Nel 1953 abbandonò anche il Pri poichè fu in netto dissenso con la nuova legge elettorale, la cosiddetta “legge truffa”, e diede vita con Piero Calamandrei al movimento di Unità Popolare. Unità Popolare ottenne appena lo 0,6% ma sarà decisivo nel far mancare alla coalizione vincente il quorum necessario per ottenere il premio di maggioranza. Nei confronti di Parri si usò anche la calunnia con un articolo comparso nel giornale “I Meridiani d’Italia”, un giornale di destra, che pubblicò un articolo intitolato «Prove clamorose: Parri tradì i partigiani». Fu un processo clamoroso e a favore di Parri testimoniarono importanti politici del periodo come il comunista Luigi Longo e Sandro Pertini. Il futuro presidente della Repubblica ricordò ai giudici come i capi partigiani avessero temuto per la vita del “comandante Maurizio”. Uno dei suoi carcerieri riferì che Parri fu duramente percosso dai fascisti mentre lo trascinavano al carcere. Parri soffrì immensamente e confidò al suo avvocato: «Forse non basta vivere pulitamente, per i miei nemici avrei dovuto morire. Ma non è colpa mia se sono ancora qui».

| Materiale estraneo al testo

Organism: Danio rerio
Source: Gene Ontology annotations
Aspect: biological process
Evidence codes: IDA direct assay; IMP mutant phenotype

Genes annotated directly (3):
- gal (galanin and GMAP prepropeptide): acts upstream of or within, IMP PMID:35219430
- slc26a4 (solute carrier family 26 member 4): acts upstream of or within, IDA PMID:19641131
- slc26a6.1 (solute carrier family 26 member 6, tandem duplicate 1): acts upstream of or within, IDA PMID:19641131

Further genes annotated to more specific terms (5):
cahz, slc9a2, slc31a1, ca2, trpv6

GO term: response to salt stress
Any process that results in a change in state or activity of a cell or an organism (in terms of movement, secretion, enzyme production, gene expression, etc.) as a result of a stimulus indicating an increase or decrease in the concentration of salt (particularly but not exclusively sodium and chloride ions) in the environment.
Identifier: GO:0009651
Synonyms: response to ionic osmotic stress; salinity response
Parent terms: is a response to osmotic stress
Child terms with annotated genes: hypotonic salinity response (5)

Nel 1958 Parri si candidò come indipendente nelle liste del PSI risultando eletto e tornò così dopo un’assenza di cinque anni al Senato. Si schierò con risolutezza contro il governo Tambroni, che godeva dell’appoggio esterno dei neofascisti del MSI. Nel 1963 il presidente della Repubblica Antonio Segni lo nominò senatore a vita, e si iscrisse al Gruppo parlamentare Misto. Si battè da allora per una sinistra unita e fu per tanti anni Presidente del Gruppo parlamentare autonomo denominato “Sinistra Indipendente”, mantenendosi all’opposizione dei governi di centrosinistra e nel contempo si orientò in posizione di alleanza critica in particolare con il PCI. Fondò e diresse, in quegli anni, il periodico l’Astrolabio, tribuna da cui condusse campagne per la realizzazione di una democrazia più compiuta e dalla quale denunciò il risorgente neo-fascismo. Parri fu cristiano, nonostante durante la propria vita abbia sempre strenuamente difeso posizioni laiche. Si può ben dire che Ferruccio Parri fu un vero comandante e padre dalla Patria protagonista indiscusso dell’Italia repubblicana.